At Higher GCSE level, distance–time questions often involve fractional or decimal time values. These problems test whether you can combine proportional reasoning with accurate arithmetic. The key idea remains the same: when speed is constant, distance and time are directly proportional.

This means that if the time spent travelling increases by a certain factor, the distance travelled increases by the same factor. Understanding this relationship allows you to calculate distances for any given time once the speed is known.

Using Speed to Solve Proportion Problems

The link between distance, speed, and time is given by the formula:

distance = speed × time

Before this formula can be used, the speed must be found. Speed represents the distance travelled in one hour and acts as the unit rate in these problems.

Example: A cyclist travels 45 km in 1.5 hours. Dividing 45 by 1.5 gives a speed of 30 km/h. If the cyclist rides for 4 hours at the same speed, the distance travelled can be calculated by multiplying 30 by 4.

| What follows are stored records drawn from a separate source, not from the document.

Reaction: water (CHEBI:15377) + phosphatidylcholine(1+) (CHEBI:49183) => 1,2-diacyl-sn-glycerol (CHEBI:17815) + phosphocholine (CHEBI:18132)

Catalytic residues:
- Asp93 (Asp55 in PDB 1ah7 chain A, CATH 1.10.575.10): hydrogen bond acceptor, hydrogen bond donor, metal ligand, proton acceptor, proton donor
- His156 (His118 in PDB 1ah7 chain A, CATH 1.10.575.10): metal ligand
- Asp160 (Asp122 in PDB 1ah7 chain A, CATH 1.10.575.10): metal ligand
- His166 (His128 in PDB 1ah7 chain A, CATH 1.10.575.10): metal ligand
- His180 (His142 in PDB 1ah7 chain A, CATH 1.10.575.10): metal ligand
- Glu184 (Glu146 in PDB 1ah7 chain A, CATH 1.10.575.10): metal ligand
- His52 (His14 in PDB 1ah7 chain A, CATH 1.10.575.10): metal ligand
- His107 (His69 in PDB 1ah7 chain A, CATH 1.10.575.10): metal ligand

Mechanism proposal 1 (rating 3 of 3): Crystallographic data has shown the substrate phosphate to coordinate directly to the tri-metallic active site, as well as proximate amino acids. The general base (Asp55) deprotonates water, which initiates a nucleophilic attack on the phosphorus atom of the phosphodiester linkage. This results in two products, phosphorylcholine and diacylglycerol. Diacylglycerol should be activated by a general acid, which could be one of the Zn(II) ions or could be another amino acid, but the identity of this is unknown.
Step 1. Asp55 deprotonates water, which initiates nucleophilic attack on the phosphate in a substitution reaction, eliminating 1,2-diacylglycerol.
Step 2. Diacylglycerol deprotonates Asp55 in an inferred return step.
Chemical components: intermediate terminated, inferred reaction step, overall product formed, bimolecular nucleophilic substitution, hydrolysis, native state of enzyme regenerated, rate-determining step, overall reactant used, intermediate formation, proton transfer
References: (PMID:10194360); (PMID:9548962); (PMID:2493587); (PMID:8230197); (PMID:8841144); (PMID:26976751)

Mechanism proposal 2 (rating 2 of 3): The phosphate group of the substrate binds to the trinuclear zinc cluster mainly through direct coordination to Zn1 and Zn2, and hydrogen bonding to the Zn2-bound water molecule. The hydroxide bridging Zn1 and Zn3 makes the nucleophilic attack on the phosphorus center, concertedly with the dissociation of the leaving alkoxide, which takes a proton from the Zn2-bound water molecule. In the subsequent step, the Zn2 bound hydroxide makes a reverse attack, resulting in the regeneration of the bridging hydroxide.
Step 1. Asp55 deprotonates zinc activated water, which initiates the nucleophilic attack. The DAG substrate is re-protonated from a second zinc-bound water molecule.
Step 2. The second zinc-bound water molecule attacks the phosphate to re-generate the original zinc-activated water and release the product from the active site.
Chemical components: overall product formed, bimolecular nucleophilic substitution, hydrolysis, overall reactant used, intermediate formation, proton transfer
References: (PMID:20121060)

The enzyme is phospholipase C (EC 3.1.4.3), M-CSA entry 27. Reference protein: plc (P09598) of Bacillus cereus.
Phospholipase C (PLC) from Bacillus cereus is a monomeric protein with a degree of similarly to mammalian PLCs and can mimic the action of mammalian PLCs for example by stimulating prostaglandin synthesis. The active site contains three Zn(II) ions which activate the cleavage of membrane phospholipids, liberating the polar head group and diacylglycerol. Although phosphatidylcholine is the preferred substrate, phosphatidylserine and phosphatidylethanolamine are also accepted.
MNXR185592: reaction in the MetaNetX namespace

Reaction: a monoglyceride + Fatty-Acids = 1,3-Diacylglycerol + H2O
Not balanced or not checked.
Compounds:
- a monoglyceride (MNXM162272; metacycM:Monoacylglycerols)
- Fatty-Acids (MNXM728578; seedM:cpd27058), CHO2*, charge 0, SMILES [*]C(=O)O[H]
- 1,3-Diacylglycerol (MNXM728236; seedM:cpd12877), C5H6O5*2, charge 0, SMILES [*]C(=O)OCC(O)COC([*])=O
- H2O (WATER; mnx:WATER), H2O, charge 0, SMILES [H]O[H]

The same reaction in each source database:
- ModelSEED rxn44196: H2O + 1,3-Diacylglycerol = Fatty-Acids + Monoacylglycerols
enabled by FPR1 Scer
Organism: Saccharomyces cerevisiae S288C
Type: Gene Ontology causal activity model
Gene products: FPR1

Activities:
1. DNA-binding transcription activator activity, RNA polymerase II-specific, enabled by FPR1 [PMID 32603360]
   part of: transcription by RNA polymerase II [PMID 32603360]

Why Fractional Time Values Matter

Higher-tier questions often use times such as 1.5 hours, 2.25 hours, or 0.75 hours. These values test your ability to divide and multiply accurately with decimals and fractions. Writing out each step clearly helps prevent errors.

Example: If a train travels 150 km in 2.5 hours, the speed is 60 km/h. Travelling for 3.75 hours at this speed would involve multiplying 60 by 3.75.

Common Mistakes to Avoid

• Forgetting to find the speed before calculating distance.
• Multiplying distance by time instead of dividing first.
• Misinterpreting decimal time values.
• Assuming answers must be whole numbers.

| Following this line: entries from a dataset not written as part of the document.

MNXR186964: reaction in the MetaNetX namespace

Reaction: acetyl-CoA + malonyl-CoA + 2 NADPH = CO2 + 2 NADP(+) + CoA + a long-chain fatty acyl-CoA
Not balanced or not checked.
Compounds:
- acetyl-CoA (MNXM1104266; chebi:57288), C23H34N7O17P3S, charge -4, SMILES CC(=O)SCCNC(=O)CCNC(=O)[C@H](O)C(C)(C)COP(=O)([O-])OP(=O)([O-])OC[C@H]1O[C@@H](N2C=NC3=C2N=CN=C3N)[C@H](O)[C@@H]1OP(=O)([O-])[O-]
- malonyl-CoA (MNXM1106093; chebi:57384), C24H33N7O19P3S, charge -5, SMILES CC(C)(COP(=O)([O-])OP(=O)([O-])OC[C@H]1O[C@@H](N2C=NC3=C2N=CN=C3N)[C@H](O)[C@@H]1OP(=O)([O-])[O-])[C@@H](O)C(=O)NCCC(=O)NCCSC(=O)CC(=O)[O-]
- NADPH (MNXM738702; chebi:57783), C21H26N7O17P3, charge -4, SMILES NC(=O)C1=CN([C@@H]2O[C@H](COP(=O)([O-])OP(=O)([O-])OC[C@H]3O[C@@H](N4C=NC5=C4N=CN=C5N)[C@H](OP(=O)([O-])[O-])[C@@H]3O)[C@@H](O)[C@H]2O)C=CC1
- CO2 (MNXM13; chebi:16526), CO2, charge 0, SMILES O=C=O
- NADP(+) (MNXM5; chebi:58349), C21H25N7O17P3, charge -3, SMILES NC(=O)C1=CC=C[N+]([C@@H]2O[C@H](COP(=O)([O-])OP(=O)([O-])OC[C@H]3O[C@@H](N4C=NC5=C4N=CN=C5N)[C@H](OP(=O)([O-])[O-])[C@@H]3O)[C@@H](O)[C@H]2O)=C1
- CoA (MNXM727276; chebi:57287), C21H32N7O16P3S, charge -4, SMILES CC(C)(COP(=O)([O-])OP(=O)([O-])OC[C@H]1O[C@@H](N2C=NC3=C2N=CN=C3N)[C@H](O)[C@@H]1OP(=O)([O-])[O-])[C@@H](O)C(=O)NCCC(=O)NCCS
- a long-chain fatty acyl-CoA (MNXM734221; metacycM:Long-Chain-Acyl-CoAs), C34H55N7O17P3S*, charge -4, SMILES [*]CCCCCCCCCCCCC(=O)SCCNC(=O)CCNC(=O)[C@H](O)C(C)(C)COP(=O)([O-])OP(=O)([O-])OC[C@H]1O[C@@H](N2C=NC3=C2N=CN=C3N)[C@H](O)[C@@H]1OP(=O)([O-])[O-]

The same reaction in each source database:
- ModelSEED rxn46599: 2 NADPH + Acetyl-CoA + 4 H+ + Malonyl-CoA = 2 NADP + CoA + CO2 + Long-Chain-Acyl-CoAs
Organism: Homo sapiens

Regulation collected from pathway and interaction resources:
1. ATM (Serine-protein kinase ATM) acts on [this gene product] [SPIKE; PMID 17525332]
2. BIRC6+RPS27A complex activates [this gene product] [SIGNOR; PMID 34199813]
3. BIRC6+UBA52 complex activates [this gene product] [SIGNOR; PMID 34199813]
4. BIRC6+UBB complex activates [this gene product] [SIGNOR; PMID 34199813]
5. BIRC6+UBC complex activates [this gene product] [SIGNOR; PMID 34199813]
6. MTOR (Serine/threonine-protein kinase mTOR) acts on [this gene product] [PhosphoSite, RLIMS-P; PMID 27244671]
7. RPS27A+UBE2A complex activates [this gene product] [SIGNOR; PMID 34199813]
8. RPS27A+UBE2B complex activates [this gene product] [SIGNOR; PMID 34199813]
9. RPS27A+UBE2C complex activates [this gene product] [SIGNOR; PMID 34199813]
10. RPS27A+UBE2D1 complex activates [this gene product] [SIGNOR; PMID 34199813]
11. RPS27A+UBE2D2 complex activates [this gene product] [SIGNOR; PMID 34199813]
12. RPS27A+UBE2D3 complex activates [this gene product] [SIGNOR; PMID 34199813]
13. RPS27A+UBE2D4 complex activates [this gene product] [SIGNOR; PMID 34199813]
14. RPS27A+UBE2E1 complex activates [this gene product] [SIGNOR; PMID 34199813]
15. RPS27A+UBE2E2 complex activates [this gene product] [SIGNOR; PMID 34199813]
16. RPS27A+UBE2E3 complex activates [this gene product] [SIGNOR; PMID 34199813]
17. RPS27A+UBE2G1 complex activates [this gene product] [SIGNOR; PMID 34199813]
18. RPS27A+UBE2G2 complex activates [this gene product] [SIGNOR; PMID 34199813]
19. RPS27A+UBE2H complex activates [this gene product] [SIGNOR; PMID 34199813]
20. RPS27A+UBE2I complex activates [this gene product] [SIGNOR; PMID 34199813]
21. RPS27A+UBE2J1 complex activates [this gene product] [SIGNOR; PMID 34199813]
22. RPS27A+UBE2J2 complex activates [this gene product] [SIGNOR; PMID 34199813]
23. RPS27A+UBE2K complex activates [this gene product] [SIGNOR; PMID 34199813]
24. RPS27A+UBE2L3 complex activates [this gene product] [SIGNOR; PMID 34199813]
25. RPS27A+UBE2L5 complex activates [this gene product] [SIGNOR; PMID 34199813]
26. RPS27A+UBE2L6 complex activates [this gene product] [SIGNOR; PMID 34199813]
27. RPS27A+UBE2M complex activates [this gene product] [SIGNOR; PMID 34199813]
28. RPS27A+UBE2N complex activates [this gene product] [SIGNOR; PMID 34199813]
29. RPS27A+UBE2NL complex activates [this gene product] [SIGNOR; PMID 34199813]
30. RPS27A+UBE2Q1 complex activates [this gene product] [SIGNOR; PMID 34199813]
31. RPS27A+UBE2Q2 complex activates [this gene product] [SIGNOR; PMID 34199813]
32. RPS27A+UBE2R2 complex activates [this gene product] [SIGNOR; PMID 34199813]
33. RPS27A+UBE2S complex activates [this gene product] [SIGNOR; PMID 34199813]
34. RPS27A+UBE2T complex activates [this gene product] [SIGNOR; PMID 34199813]
35. RPS27A+UBE2U complex activates [this gene product] [SIGNOR; PMID 34199813]
36. RPS27A+UBE2V1 complex activates [this gene product] [SIGNOR; PMID 34199813]
37. RPS27A+UBE2V2 complex activates [this gene product] [SIGNOR; PMID 34199813]
38. RPS27A+UBE2W complex activates [this gene product] [SIGNOR; PMID 34199813]
39. RPS27A+UBE2Z complex activates [this gene product] [SIGNOR; PMID 34199813]
40. UBA52+UBE2A complex activates [this gene product] [SIGNOR; PMID 34199813]
41. UBA52+UBE2B complex activates [this gene product] [SIGNOR; PMID 34199813]
42. UBA52+UBE2C complex activates [this gene product] [SIGNOR; PMID 34199813]
43. UBA52+UBE2D1 complex activates [this gene product] [SIGNOR; PMID 34199813]
44. UBA52+UBE2D2 complex activates [this gene product] [SIGNOR; PMID 34199813]
45. UBA52+UBE2D3 complex activates [this gene product] [SIGNOR; PMID 34199813]
46. UBA52+UBE2D4 complex activates [this gene product] [SIGNOR; PMID 34199813]
47. UBA52+UBE2E1 complex activates [this gene product] [SIGNOR; PMID 34199813]
48. UBA52+UBE2E2 complex activates [this gene product] [SIGNOR; PMID 34199813]
49. UBA52+UBE2E3 complex activates [this gene product] [SIGNOR; PMID 34199813]
50. UBA52+UBE2G1 complex activates [this gene product] [SIGNOR; PMID 34199813]
51. UBA52+UBE2G2 complex activates [this gene product] [SIGNOR; PMID 34199813]
52. UBA52+UBE2H complex activates [this gene product] [SIGNOR; PMID 34199813]
53. UBA52+UBE2I complex activates [this gene product] [SIGNOR; PMID 34199813]
54. UBA52+UBE2J1 complex activates [this gene product] [SIGNOR; PMID 34199813]
55. UBA52+UBE2J2 complex activates [this gene product] [SIGNOR; PMID 34199813]
56. UBA52+UBE2K complex activates [this gene product] [SIGNOR; PMID 34199813]
57. UBA52+UBE2L3 complex activates [this gene product] [SIGNOR; PMID 34199813]
58. UBA52+UBE2L5 complex activates [this gene product] [SIGNOR; PMID 34199813]
59. UBA52+UBE2L6 complex activates [this gene product] [SIGNOR; PMID 34199813]
60. UBA52+UBE2M complex activates [this gene product] [SIGNOR; PMID 34199813]
61. UBA52+UBE2N complex activates [this gene product] [SIGNOR; PMID 34199813]
62. UBA52+UBE2NL complex activates [this gene product] [SIGNOR; PMID 34199813]
63. UBA52+UBE2Q1 complex activates [this gene product] [SIGNOR; PMID 34199813]
64. UBA52+UBE2Q2 complex activates [this gene product] [SIGNOR; PMID 34199813]
65. UBA52+UBE2R2 complex activates [this gene product] [SIGNOR; PMID 34199813]
66. UBA52+UBE2S complex activates [this gene product] [SIGNOR; PMID 34199813]
67. UBA52+UBE2T complex activates [this gene product] [SIGNOR; PMID 34199813]
68. UBA52+UBE2U complex activates [this gene product] [SIGNOR; PMID 34199813]
69. UBA52+UBE2V1 complex activates [this gene product] [SIGNOR; PMID 34199813]
70. UBA52+UBE2V2 complex activates [this gene product] [SIGNOR; PMID 34199813]
71. UBA52+UBE2W complex activates [this gene product] [SIGNOR; PMID 34199813]
72. UBA52+UBE2Z complex activates [this gene product] [SIGNOR; PMID 34199813]
73. UBB+UBE2A complex activates [this gene product] [SIGNOR; PMID 34199813]
74. UBB+UBE2B complex activates [this gene product] [SIGNOR; PMID 34199813]
75. UBB+UBE2C complex activates [this gene product] [SIGNOR; PMID 34199813]
76. UBB+UBE2D1 complex activates [this gene product] [SIGNOR; PMID 34199813]
77. UBB+UBE2D2 complex activates [this gene product] [SIGNOR; PMID 34199813]
78. UBB+UBE2D3 complex activates [this gene product] [SIGNOR; PMID 34199813]
79. UBB+UBE2D4 complex activates [this gene product] [SIGNOR; PMID 34199813]
80. UBB+UBE2E1 complex activates [this gene product] [SIGNOR; PMID 34199813]
81. UBB+UBE2E2 complex activates [this gene product] [SIGNOR; PMID 34199813]
82. UBB+UBE2E3 complex activates [this gene product] [SIGNOR; PMID 34199813]
83. UBB+UBE2G1 complex activates [this gene product] [SIGNOR; PMID 34199813]
84. UBB+UBE2G2 complex activates [this gene product] [SIGNOR; PMID 34199813]
85. UBB+UBE2H complex activates [this gene product] [SIGNOR; PMID 34199813]
86. UBB+UBE2I complex activates [this gene product] [SIGNOR; PMID 34199813]
87. UBB+UBE2J1 complex activates [this gene product] [SIGNOR; PMID 34199813]
88. UBB+UBE2J2 complex activates [this gene product] [SIGNOR; PMID 34199813]
89. UBB+UBE2K complex activates [this gene product] [SIGNOR; PMID 34199813]
90. UBB+UBE2L3 complex activates [this gene product] [SIGNOR; PMID 34199813]
91. UBB+UBE2L5 complex activates [this gene product] [SIGNOR; PMID 34199813]
92. UBB+UBE2L6 complex activates [this gene product] [SIGNOR; PMID 34199813]
93. UBB+UBE2M complex activates [this gene product] [SIGNOR; PMID 34199813]
94. UBB+UBE2N complex activates [this gene product] [SIGNOR; PMID 34199813]
95. UBB+UBE2NL complex activates [this gene product] [SIGNOR; PMID 34199813]
96. UBB+UBE2Q1 complex activates [this gene product] [SIGNOR; PMID 34199813]
97. UBB+UBE2Q2 complex activates [this gene product] [SIGNOR; PMID 34199813]
98. UBB+UBE2R2 complex activates [this gene product] [SIGNOR; PMID 34199813]
99. UBB+UBE2S complex activates [this gene product] [SIGNOR; PMID 34199813]
100. UBB+UBE2T complex activates [this gene product] [SIGNOR; PMID 34199813]
101. UBB+UBE2U complex activates [this gene product] [SIGNOR; PMID 34199813]
102. UBB+UBE2V1 complex activates [this gene product] [SIGNOR; PMID 34199813]
103. UBB+UBE2V2 complex activates [this gene product] [SIGNOR; PMID 34199813]
104. UBB+UBE2W complex activates [this gene product] [SIGNOR; PMID 34199813]
105. UBB+UBE2Z complex activates [this gene product] [SIGNOR; PMID 34199813]
106. UBC+UBE2A complex activates [this gene product] [SIGNOR; PMID 34199813]
107. UBC+UBE2B complex activates [this gene product] [SIGNOR; PMID 34199813]
108. UBC+UBE2C complex activates [this gene product] [SIGNOR; PMID 34199813]
109. UBC+UBE2D1 complex activates [this gene product] [SIGNOR; PMID 34199813]
110. UBC+UBE2D2 complex activates [this gene product] [SIGNOR; PMID 34199813]
111. UBC+UBE2D3 complex activates [this gene product] [SIGNOR; PMID 34199813]
112. UBC+UBE2D4 complex activates [this gene product] [SIGNOR; PMID 34199813]
113. UBC+UBE2E1 complex activates [this gene product] [SIGNOR; PMID 34199813]
114. UBC+UBE2E2 complex activates [this gene product] [SIGNOR; PMID 34199813]
115. UBC+UBE2E3 complex activates [this gene product] [SIGNOR; PMID 34199813]
116. UBC+UBE2G1 complex activates [this gene product] [SIGNOR; PMID 34199813]
117. UBC+UBE2G2 complex activates [this gene product] [SIGNOR; PMID 34199813]
118. UBC+UBE2H complex activates [this gene product] [SIGNOR; PMID 34199813]
119. UBC+UBE2I complex activates [this gene product] [SIGNOR; PMID 34199813]
120. UBC+UBE2J1 complex activates [this gene product] [SIGNOR; PMID 34199813]
121. UBC+UBE2J2 complex activates [this gene product] [SIGNOR; PMID 34199813]
122. UBC+UBE2K complex activates [this gene product] [SIGNOR; PMID 34199813]
123. UBC+UBE2L3 complex activates [this gene product] [SIGNOR; PMID 34199813]
124. UBC+UBE2L5 complex activates [this gene product] [SIGNOR; PMID 34199813]
125. UBC+UBE2L6 complex activates [this gene product] [SIGNOR; PMID 34199813]
126. UBC+UBE2M complex activates [this gene product] [SIGNOR; PMID 34199813]
127. UBC+UBE2N complex activates [this gene product] [SIGNOR; PMID 34199813]
128. UBC+UBE2NL complex activates [this gene product] [SIGNOR; PMID 34199813]
129. UBC+UBE2Q1 complex activates [this gene product] [SIGNOR; PMID 34199813]
130. UBC+UBE2Q2 complex activates [this gene product] [SIGNOR; PMID 34199813]
131. UBC+UBE2R2 complex activates [this gene product] [SIGNOR; PMID 34199813]
132. UBC+UBE2S complex activates [this gene product] [SIGNOR; PMID 34199813]
133. UBC+UBE2T complex activates [this gene product] [SIGNOR; PMID 34199813]
134. UBC+UBE2U complex activates [this gene product] [SIGNOR; PMID 34199813]
135. UBC+UBE2V1 complex activates [this gene product] [SIGNOR; PMID 34199813]
136. UBC+UBE2V2 complex activates [this gene product] [SIGNOR; PMID 34199813]
137. UBC+UBE2W complex activates [this gene product] [SIGNOR; PMID 34199813]
138. UBC+UBE2Z complex activates [this gene product] [SIGNOR; PMID 34199813]
139. AR (Androgen receptor) regulates transcription of [this gene product] [HTRIdb; PMID 20610535]
140. FOXP3 (Forkhead box protein P3) regulates transcription of [this gene product] [HTRIdb; PMID 20554955]
141. TP63 (Tumor protein 63) induces transcription of [this gene product] [HTRI, HTRIdb, PAZAR, DoRothEA confidence D; PMID 17521434]
142. hsa-miR-105-3p targets the mRNA of [this gene product] [miRTarBase; PMID 33846814]
143. Phosphorylation at Ser145 by MTOR [PhosphoSite, RLIMS-P; PMID 27244671]
144. Binding partners, no direction known: UBE2N [HINT, Lit-BM-17; PMID 16215985, 18615712, 22797923, 32265276, 19690564, 27173435]

Intercellular roles and location: intracellular

Target: ZNRF2
Identifier: Q8NHG8
Protein name: E3 ubiquitin-protein ligase ZNRF2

A useful sense check is to estimate roughly before calculating. If the time increases from about 1.5 hours to about 2.5 hours, the distance should increase by less than double.

Real-Life Applications

Distance–time proportional reasoning is used frequently in everyday life. Drivers plan journeys, delivery services estimate arrival times, and athletes analyse training performance. For example, if a runner maintains a steady pace of 12 km/h, they will cover 18 km in 1.5 hours and 30 km in 2.5 hours.

Frequently Asked Questions

Does distance always increase in direct proportion to time?
No. This only applies when speed is constant. If speed changes, the relationship is no longer directly proportional.

Is it better to work in fractions or decimals?
Either is acceptable, but choose the form that you find clearer and less error-prone.

Study Tip

For Higher GCSE Maths questions, always write down the speed clearly before finding the distance. This helps organise your working and reduces mistakes under exam pressure.